• **Problem**
Taking the entries below from the top, restate each line exactly and end with the line containing "Genes with the".
Segment Start: Records for this exercise
Organism: Streptomyces paradoxus. Proteins placed by automatic annotation (unreviewed entries).

Member: valine dehydrogenase (NAD(+)) (EC 1.4.1.23). Genes: HNR57_007712 (A0A7W9TJX5)
  L-valine + NAD(+) + H2O = 3-methyl-2-oxobutanoate + NH4(+) + NADH + H(+) [RHEA:30763]

Pathway: L-valine degradation (amino-acid degradation) in Streptomyces paradoxus.
L-valine degradation in Nitratireductor pacificus pht-3B

Class: Amino-acid degradation. Proteins placed by automatic annotation (unreviewed entries).

Member: 3-hydroxyisobutyrate dehydrogenase (EC 1.1.1.31). Genes: NA2_07202 (K2MC17)
  3-hydroxy-2-methylpropanoate + NAD(+) = 2-methyl-3-oxopropanoate + NADH + H(+) [RHEA:17681]
L-valine degradation in Sphenodon punctatus

Class: Amino-acid degradation. Proteins placed by automatic annotation (unreviewed entries).

Member: 3-hydroxyisobutyrate dehydrogenase (EC 1.1.1.31). Genes: ENSSPUG00000016127.1 (A0A8D0HK44)
  3-hydroxy-2-methylpropanoate + NAD(+) = 2-methyl-3-oxopropanoate + NADH + H(+) [RHEA:17681]
Member: 3-hydroxyisobutyryl-CoA hydrolase (EC 3.1.2.4). Genes: ENSSPUG00000014757.1 (A0A8D0HBH2)
  3-hydroxy-2-methylpropanoyl-CoA + H2O = 3-hydroxy-2-methylpropanoate + CoA + H(+) [RHEA:20888]
Protein biosynthesis > organelle machinery > mitochondrial ribosome > large ribosomal subunit proteome > component mtRPL24
Triticum dicoccoides, MapMan bin assignment (PLAZA 5.0)

Identifier: 17.7.1.1.23
Parent terms: is a Protein biosynthesis > organelle machinery > mitochondrial ribosome > large ribosomal subunit proteome

Genes assigned to this bin (2):
- LOC119286194 (50S ribosomal protein L24-like)
- LOC119295618 (50S ribosomal protein L24-like)
# 484011 targets

Organism: Arabidopsis lyrata
Source: PlantRegMap
Method: promoter scan with the factor's binding motif, no further support

Genes with the motif in their promoter (243):
472719, 329378, 321223, 496070, 313311, 476916, 901018, 358854, 323188, 333180, 915259, 901671, 927710, 479940, 312202, 892260, 915047, 471592, 355743, 916065, 493129, 492918, 486983, 490756, 946795,
488750, 483803, 923397, 939949, 949407, 470563, 922208, 481189, 494638, 915045, 481873, 909597, 317819, 926394, 481139, 907036, 482050, 490550, 898513, 320542, 480347, 925999, 943595, 479560, 932769,
931626, 909064, 494386, 937299, 949798, 923649, 945347, 912037, 495754, 939868, 922321, 900293, 907129, 915258, 922564, 941166, 932838, 897477, 900057, 917815, 909638, 494063, 313252, 483663, 496511,
485863, 923015, 351970, 928710, 341965, 941241, 470697, 941479, 476431, 936020, 343262, 924089, 488935, 486053, 909279, 496456, 479878, 932920, 481807, 914090, 931769, 938186, 913121, 926923, 482472,
480776, 932919, 892386, 896203, 897888, 894445, 922677, 910443, 935625, 477093, 344287, 950491, 478060, 336489, 476229, 486683, 934080, 945271, 470180, 343665, 942312, 480000, 480745, 925727, 323168,
317360, 477682, 476609, 471079, 910535, 940745, 478212, 493534, 332471, 931513, 477299, 933682, 354567, 949393, 918741, 494257, 928035, 352255, 900330, 902389, 486984, 480885, 341908, 347481, 892731,
948060, 322757, 917774, 478351, 494420, 952044, 933554, 493849, 488746, 485405, 474857, 931927, 949406, 927376, 891063, 923304, 940982, 483672, 944809, 932377, 931500, 925156, 900204, 937481, 494260,
356657, 924092, 488163, 494591, 484384, 331081, 347758, 326041, 942983, 939319, 481562, 947845, 490637, 472563, 485583, 943766, 479255, 887609, 951735, 906772, 495718, 328304, 472433, 491569, 486762,
930609, 485406, 490295, 890866, 477689, 952263, 952262, 494777, 905673, 930395, 900790, 891728, 891235, 486997, 943592, 479840, 933034, 940419, 931537, 472667, 494045, 484366, 495764, 931350, 485029,
315930, 343046, 921905, 491087, 472331, 919410, 949043, 896478, 945280, 927748, 941046, 887876, 322696, 486005, 933470, 928711, 480073, 896477
Isopentenyl diphosphate biosynthesis via mevalonate pathway in Candidatus Uabimicrobium amorphum

Class: Isoprenoid biosynthesis. Proteins placed by automatic annotation (unreviewed entries).

Other members. Genes: UABAM_02394 (A0A5S9F3Z2), UABAM_02740 (A0A5S9IMR1)
Isopentenyl diphosphate biosynthesis via mevalonate pathway in Embleya scabrispora

Class: Isoprenoid biosynthesis. Proteins placed by automatic annotation (unreviewed entries).

Other members. Genes: B4N89_30570 (A0A1T3P6G0), B4N89_30560 (A0A1T3P6I6)
Isopentenyl diphosphate biosynthesis via mevalonate pathway in Glycine soja

Class: Isoprenoid biosynthesis. Proteins placed by automatic annotation (unreviewed entries).

Sub-pathway: isopentenyl diphosphate from (R)-mevalonate
Step 1 of 3: mevalonate kinase (EC 2.7.1.36). Genes: D0Y65_052392 (A0A445FKP8), D0Y65_008070 (A0A445LGE0)
  (R)-mevalonate + ATP = (R)-5-phosphomevalonate + ADP + H(+) [RHEA:17065]

Not placed at a step:
Member: glucuronokinase (EC 2.7.1.43). Genes: D0Y65_010857 (A0A445KI35)
  D-glucuronate + ATP = 1-phospho-alpha-D-glucuronate + ADP + H(+) [RHEA:17005]
Other members. Genes: D0Y65_014530 (A0A445K8U7), D0Y65_010634 (A0A445L4F2)
Organism: Trypanosoma equiperdum. Proteins placed by automatic annotation (unreviewed entries).

Sub-pathway: isopentenyl diphosphate from (R)-mevalonate
Step 1 of 3: mevalonate kinase (EC 2.7.1.36). Genes: TEOVI_000326100 (A0A1G4IHG0)
  (R)-mevalonate + ATP = (R)-5-phosphomevalonate + ADP + H(+) [RHEA:17065]

Not placed at a step:
Other members. Genes: TEOVI_000598900 (A0A1G4I7Q3)

Pathway: isopentenyl diphosphate biosynthesis via mevalonate pathway (isoprenoid biosynthesis) in Trypanosoma equiperdum.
Segment End: Records for this exercise
• **Answer section**
Organism: Streptomyces paradoxus. Proteins placed by automatic annotation (unreviewed entries).

Member: valine dehydrogenase (NAD(+)) (EC 1.4.1.23). Genes: HNR57_007712 (A0A7W9TJX5)
  L-valine + NAD(+) + H2O = 3-methyl-2-oxobutanoate + NH4(+) + NADH + H(+) [RHEA:30763]

Pathway: L-valine degradation (amino-acid degradation) in Streptomyces paradoxus.
L-valine degradation in Nitratireductor pacificus pht-3B

Class: Amino-acid degradation. Proteins placed by automatic annotation (unreviewed entries).

Member: 3-hydroxyisobutyrate dehydrogenase (EC 1.1.1.31). Genes: NA2_07202 (K2MC17)
  3-hydroxy-2-methylpropanoate + NAD(+) = 2-methyl-3-oxopropanoate + NADH + H(+) [RHEA:17681]
L-valine degradation in Sphenodon punctatus

Class: Amino-acid degradation. Proteins placed by automatic annotation (unreviewed entries).

Member: 3-hydroxyisobutyrate dehydrogenase (EC 1.1.1.31). Genes: ENSSPUG00000016127.1 (A0A8D0HK44)
  3-hydroxy-2-methylpropanoate + NAD(+) = 2-methyl-3-oxopropanoate + NADH + H(+) [RHEA:17681]
Member: 3-hydroxyisobutyryl-CoA hydrolase (EC 3.1.2.4). Genes: ENSSPUG00000014757.1 (A0A8D0HBH2)
  3-hydroxy-2-methylpropanoyl-CoA + H2O = 3-hydroxy-2-methylpropanoate + CoA + H(+) [RHEA:20888]
Protein biosynthesis > organelle machinery > mitochondrial ribosome > large ribosomal subunit proteome > component mtRPL24
Triticum dicoccoides, MapMan bin assignment (PLAZA 5.0)

Identifier: 17.7.1.1.23
Parent terms: is a Protein biosynthesis > organelle machinery > mitochondrial ribosome > large ribosomal subunit proteome

Genes assigned to this bin (2):
- LOC119286194 (50S ribosomal protein L24-like)
- LOC119295618 (50S ribosomal protein L24-like)
# 484011 targets

Organism: Arabidopsis lyrata
Source: PlantRegMap
Method: promoter scan with the factor's binding motif, no further support

Genes with the motif in their promoter (243):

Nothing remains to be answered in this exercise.